Segunda pista. Es necesario dar más espacio a una Iglesia abierta evangélicamente al mundo. El diaconado nació en el clima optimista de una Iglesia que se alejaba de los ‘profetas de la fatalidad’ y veía en la Creación y en la historia los signos del amor salvador de Dios.
Tercera pista. El futuro rostro del diácono hay que buscarlo en la necesidad que tiene la Iglesia, en el mundo moderno, de desclericalizarse.
Cuarta pista. La búsqueda del rostro del diácono del futuro es el redescubrimiento en la Iglesia de una opción cada vez más urgente, cada vez más ineludible. Nos referimos a la concepción conciliar de la Iglesia como una comunidad que se abraza a la ‘opción por los pobres’. Desde las famosas afrimaciones conciliares (LG 8) y luego la lapidaria expresión de Pablo VI, “los pobres son sacramento de Cristo”, hasta la afirmación del Papa Francisco que quiere una “Iglesia pobre para los pobres”.
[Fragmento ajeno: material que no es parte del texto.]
* 2-Polyprenyl-6-methoxy-1,4-benzoquinone <=> 2-Polyprenyl-3-methyl-6-methoxy-1,4-benzoquinone. 2-Polyprenyl-6-methoxy-1,4-benzoquinone + S-Adenosyl-L-methionine <=> 2-Polyprenyl-3-methyl-6-methoxy-1,4-benzoquinone + S-Adenosyl-L-homocysteine (R08774). Catalysed by demethylmenaquinone methyltransferase / 2-methoxy-6-polyprenyl-1,4-benzoquinol methylase: ubiE.
* 2-Polyprenyl-3-methyl-6-methoxy-1,4-benzoquinone <=> 2-Polyprenyl-3-methyl-5-hydroxy-6-methoxy-1,4-benzoquinone. 2-Polyprenyl-3-methyl-6-methoxy-1,4-benzoquinone + Reduced acceptor + Oxygen <=> 2-Polyprenyl-3-methyl-5-hydroxy-6-methoxy-1,4-benzoquinone + Acceptor + H2O (R08775, EC 1.14.13.-). Catalysed by 3-demethoxyubiquinol 3-hydroxylase: MACH26_17950.
* Links Ubiquinol and Ubiquinone. 2 Ubiquinol + Oxygen + 4 H+ <=> 2 Ubiquinone + 2 H2O + 4 H+ (R11325, EC 7.1.1.7). Catalysed by cytochrome bd ubiquinol oxidase subunit I: MACH26_34960; cytochrome bd ubiquinol oxidase subunit II: MACH26_34950.
* meso-2,6-Diaminoheptanedioate <=> UDP-N-acetylmuramoyl-L-alanyl-gamma-D-glutamyl-meso-2,6-diaminopimelate. ATP + UDP-N-acetylmuramoyl-L-alanyl-D-glutamate + meso-2,6-Diaminoheptanedioate <=> ADP + Orthophosphate + UDP-N-acetylmuramoyl-L-alanyl-gamma-D-glutamyl-meso-2,6-diaminopimelate (R02788, EC 6.3.2.13). Catalysed by UDP-N-acetylmuramoyl-L-alanyl-D-glutamate--2,6-diaminopimelate ligase: murE (MACH26_11080).
* UDP-N-acetylmuramoyl-L-alanyl-gamma-D-glutamyl-meso-2,6-diaminopimelate <=> UDP-N-acetylmuramoyl-L-alanyl-D-glutamyl-6-carboxy-L-lysyl-D-alanyl-D-alanine. ATP + UDP-N-acetylmuramoyl-L-alanyl-gamma-D-glutamyl-meso-2,6-diaminopimelate + D-Alanyl-D-alanine <=> ADP + Orthophosphate + UDP-N-acetylmuramoyl-L-alanyl-D-glutamyl-6-carboxy-L-lysyl-D-alanyl-D-alanine (R04617, EC 6.3.2.10). Catalysed by UDP-N-acetylmuramoyl-tripeptide--D-alanyl-D-alanine ligase: murF (MACH26_11090).
* UDP-N-acetylmuramoyl-L-alanyl-D-glutamyl-6-carboxy-L-lysyl-D-alanyl-D-alanine <=> Undecaprenyl-diphospho-N-acetylmuramoyl-L-alanyl-D-glutamyl-meso-2,6-diaminopimeloyl-D-alanyl-D-alanine. UDP-N-acetylmuramoyl-L-alanyl-D-glutamyl-6-carboxy-L-lysyl-D-alanyl-D-alanine + di-trans,poly-cis-Undecaprenyl phosphate <=> UMP + Undecaprenyl-diphospho-N-acetylmuramoyl-L-alanyl-D-glutamyl-meso-2,6-diaminopimeloyl-D-alanyl-D-alanine (R05630, EC 2.7.8.13). Catalysed by phospho-N-acetylmuramoyl-pentapeptide-transferase: mraY (MACH26_11100).
* Undecaprenyl-diphospho-N-acetylmuramoyl-L-alanyl-D-glutamyl-meso-2,6-diaminopimeloyl-D-alanyl-D-alanine <=> Undecaprenyl-diphospho-N-acetylmuramoyl-(N-acetylglucosamine)-L-alanyl-D-glutamyl-meso-2,6-diaminopimeloyl-D-alanyl-D-alanine. Undecaprenyl-diphospho-N-acetylmuramoyl-L-alanyl-D-glutamyl-meso-2,6-diaminopimeloyl-D-alanyl-D-alanine + UDP-N-acetyl-alpha-D-glucosamine <=> Undecaprenyl-diphospho-N-acetylmuramoyl-(N-acetylglucosamine)-L-alanyl-D-glutamyl-meso-2,6-diaminopimeloyl-D-alanyl-D-alanine + UDP (R05032, EC 2.4.1.227). Catalysed by UDP-N-acetylglucosamine--N-acetylmuramyl-(pentapeptide) pyrophosphoryl-undecaprenol N-acetylglucosamine transferase: murG (MACH26_11130).
* UDP-glucose <=> D-Glucose 1-phosphate. UDP-glucose + H2O <=> UMP + D-Glucose 1-phosphate (R00287, EC 3.6.1.9). Catalysed by nucleoside triphosphate diphosphatase: mazG.
* Sucrose <=> D-Glucose + D-Fructose. Sucrose + H2O <=> D-Fructose + D-Glucose (R00801, EC 3.2.1.20). Catalysed by alpha-glucosidase: susB (MACH26_22290), aglA (MACH26_33950).
* Sucrose <=> D-Fructose. Sucrose + Amylose <=> D-Fructose + Amylose (R01823, EC 2.4.1.4). Catalysed by amylosucrase: MACH26_04840.
* alpha,alpha-Trehalose <=> D-Glucose. alpha,alpha-Trehalose + H2O <=> 2 D-Glucose (R00010, EC 3.2.1.28). Catalysed by alpha,alpha-trehalase: treA (MACH26_37980).
* Cellobiose <=> D-Glucose. Cellobiose + H2O <=> 2 D-Glucose (R00306, EC 3.2.1.21). Catalysed by beta-glucosidase: celD_1, celD_2, MACH26_26620, MACH26_26630; beta-glucosidase: bgl, MACH26_29500.
* Cellodextrin <=> Cellobiose. Cellodextrin + (n-2) H2O <=> (n-2) D-Glucose + Cellobiose (R02887, EC 3.2.1.21). Catalysed by beta-glucosidase: celD_1, celD_2, MACH26_26620, MACH26_26630; beta-glucosidase: bgl, MACH26_29500.
* beta-D-Glucoside <=> D-Glucose. beta-D-Glucoside + H2O <=> D-Glucose + ROH (R03527, EC 3.2.1.21). Catalysed by beta-glucosidase: celD_1, celD_2, MACH26_26620, MACH26_26630; beta-glucosidase: bgl, MACH26_29500.
* D-Glucuronolactone <=> D-Glucarate. D-Glucuronolactone + NAD+ + 2 H2O <=> D-Glucarate + NADH + H+ (R02957, EC 1.2.1.3). Catalysed by aldehyde dehydrogenase (NAD+): MACH26_01890.
* Indolepyruvate <=> Indole-3-acetaldehyde. Indolepyruvate <=> Indole-3-acetaldehyde + CO2 (R01974, EC 4.1.1.74). Catalysed by indolepyruvate decarboxylase: MACH26_07870.
Cardiolipin Biosynthesis CL(16:0/18:1(9Z)/18:0/20:3(11Z,14Z,17Z)) (SMP0280559)

Organism: Mus musculus
Category: Metabolite Pathway / Metabolic

Summary:
Cardiolipin (CL) is an important component of the inner mitochondrial membrane where it constitutes about 20% of the total lipid composition. It is essential for the optimal function of numerous enzymes that are involved in mitochondrial energy metabolism (Wikipedia). Cardiolipin biosynthesis occurs mainly in the mitochondria, but there also exists an alternative synthesis route for CDP-diacylglycerol that takes place in the endoplasmic reticulum. This second route may supplement this pathway. All membrane-localized enzymes are coloured dark green in the image. First, dihydroxyacetone phosphate (or glycerone phosphate) from glycolysis is used by the cytosolic enzyme glycerol-3-phosphate dehydrogenase [NAD(+)] to synthesize sn-glycerol 3-phosphate. Second, the mitochondrial outer membrane enzyme glycerol-3-phosphate acyltransferase esterifies an acyl-group to the sn-1 position of sn-glycerol 3-phosphate to form 1-acyl-sn-glycerol 3-phosphate (lysophosphatidic acid or LPA). Third, the enzyme 1-acyl-sn-glycerol-3-phosphate acyltransferase converts LPA into phosphatidic acid (PA or 1,2-diacyl-sn-glycerol 3-phosphate) by esterifying an acyl-group to the sn-2 position of the glycerol backbone. PA is then transferred to the inner mitochondrial membrane to continue cardiolipin synthesis. Fourth, magnesium-dependent phosphatidate cytidylyltransferase catalyzes the conversion of PA into CDP-diacylglycerol. Fifth, CDP-diacylglycerol--glycerol-3-phosphate 3-phosphatidyltransferase synthesizes phosphatidylglycerophosphate (PGP). Sixth, phosphatidylglycerophosphatase and protein-tyrosine phosphatase dephosphorylates PGP to form phosphatidylglycerol (PG). Last, cardiolipin synthase catalyzes the synthesis of cardiolipin by transferring a phosphatidyl group from a second CDP-diacylglycerol to PG. It requires a divalent metal cation cofactor.

Reactions among these elements:
1. Dihydroxyacetone phosphate + NADH => Glycerol 3-phosphate + NAD; catalysed by Glycerol-3-phosphate dehydrogenase [NAD(+)], cytoplasmic (Gpd1)
2. LysoPA(16:0/0:0) + Oleoyl-CoA => PA(16:0/18:1(9Z)) + Coenzyme A; catalysed by 1-Acyl-sn-glycerol-3-phosphate acyltransferase epsilon (Agpat5)
3. Cytidine triphosphate + PA(16:0/18:1(9Z)) => Pyrophosphate + CDP-DG(16:0/18:1(9Z)); catalysed by Phosphatidate cytidylyltransferase 2 (Cds2)
4. CDP-DG(16:0/18:1(9Z)) + Glycerol 3-phosphate => PGP(16:0/18:1(9Z)) + Cytidine monophosphate; catalysed by CDP-diacylglycerol--glycerol-3-phosphate 3-phosphatidyltransferase, mitochondrial (Pgs1)

Proteins:
Glycerol-3-phosphate dehydrogenase [NAD(+)], cytoplasmic (Gpd1, P13707); Glycerol-3-phosphate dehydrogenase [NAD(+)], cytoplasmic (Gpd1, Q5DTS5); 1-Acyl-sn-glycerol-3-phosphate acyltransferase epsilon (Agpat5, Q9D1E8); 1-acyl-sn-glycerol-3-phosphate acyltransferase epsilon (Agpat5, Q8CGN6); Phosphatidate cytidylyltransferase 2 (Cds2, Q99L43); Phosphatidate cytidylyltransferase 2 (Cds2, Q6NSU1); CDP-diacylglycerol--glycerol-3-phosphate 3-phosphatidyltransferase, mitochondrial (Pgs1, Q8BHF7); CDP-diacylglycerol--glycerol-3-phosphate 3-phosphatidyltransferase, mitochondrial (Pgs1, Q8R4R7); Phosphatidylglycerophosphatase and protein-tyrosine phosphatase 1 (Ptpmt1, Q66GT5); Phosphatidylglycerophosphatase and protein-tyrosine phosphatase 1 (Ptpmt1, Q9D622); Glycerol-3-phosphate acyltransferase; Cardiolipin synthase

Genes in the diagram:
Gpam, Crls1

Metabolites:
CDP-DG(16:0/18:1(9Z)); Coenzyme A; Cytidine monophosphate; Cytidine triphosphate; Dihydroxyacetone phosphate; Glycerol 3-phosphate; Hydrogen Ion; LysoPA(16:0/0:0); NAD; NADH; Oleoyl-CoA; PA(16:0/18:1(9Z)); PG(16:0/16:0); PGP(16:0/18:1(9Z)); Phosphate; Pyrophosphate; Water

References:
PMID 3027100, PMID 3755721, PMID 3015943, PMID 1721057, PMID 16682971, PMID 16141072
Cardiolipin Biosynthesis CL(i-12:0/20:0/i-22:0/24:0) (SMP0711776)

Organism: Rattus norvegicus
Category: Metabolite Pathway / Metabolic
Propagated by homology from SMP0246169

Description:
Cardiolipin (CL) is an important component of the inner mitochondrial membrane where it constitutes about 20% of the total lipid composition. It is essential for the optimal function of numerous enzymes that are involved in mitochondrial energy metabolism (Wikipedia). Cardiolipin biosynthesis occurs mainly in the mitochondria, but there also exists an alternative synthesis route for CDP-diacylglycerol that takes place in the endoplasmic reticulum. This second route may supplement this pathway. All membrane-localized enzymes are coloured dark green in the image. First, dihydroxyacetone phosphate (or glycerone phosphate) from glycolysis is used by the cytosolic enzyme glycerol-3-phosphate dehydrogenase [NAD(+)] to synthesize sn-glycerol 3-phosphate. Second, the mitochondrial outer membrane enzyme glycerol-3-phosphate acyltransferase esterifies an acyl-group to the sn-1 position of sn-glycerol 3-phosphate to form 1-acyl-sn-glycerol 3-phosphate (lysophosphatidic acid or LPA). Third, the enzyme 1-acyl-sn-glycerol-3-phosphate acyltransferase converts LPA into phosphatidic acid (PA or 1,2-diacyl-sn-glycerol 3-phosphate) by esterifying an acyl-group to the sn-2 position of the glycerol backbone. PA is then transferred to the inner mitochondrial membrane to continue cardiolipin synthesis. Fourth, magnesium-dependent phosphatidate cytidylyltransferase catalyzes the conversion of PA into CDP-diacylglycerol. Fifth, CDP-diacylglycerol--glycerol-3-phosphate 3-phosphatidyltransferase synthesizes phosphatidylglycerophosphate (PGP). Sixth, phosphatidylglycerophosphatase and protein-tyrosine phosphatase dephosphorylates PGP to form phosphatidylglycerol (PG). Last, cardiolipin synthase catalyzes the synthesis of cardiolipin by transferring a phosphatidyl group from a second CDP-diacylglycerol to PG. It requires a divalent metal cation cofactor.

References:
PMID 15057822, PMID 22673903, PMID 15489334, PMID 15632090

Quinta y última pista. La diaconía de la caridad nunca debe separarse de ladiaconía de la esperanza.
Conclusión
Concluyo con una invitación de Carlos de Foucauld expresada en un contexto completamente diferente, el diaconado nos dice que la dificultad no debe detenernos. Cuanto mayor sea la dificultad, más debemos ponernos con dedicación a trabajar y comprometernos con todas nuestras fuerzas. Dios siempre ayuda a los que lo sirven. Por lo tanto, la esperanza para el futuro del ministerio diaconal en la Iglesia y en el mundo es que la diaconía sacramental vuelva a ser un signo de testimonio y profecía, un lugar donde la Palabra, la Eucaristía y los pobres puedan ser el corazón de una renovada vida eclesial.
Fuente: La Revista Católica, marzo 2021, número 1209, «Por sus heridas hemos sido sábados», páginas de 75 a 79.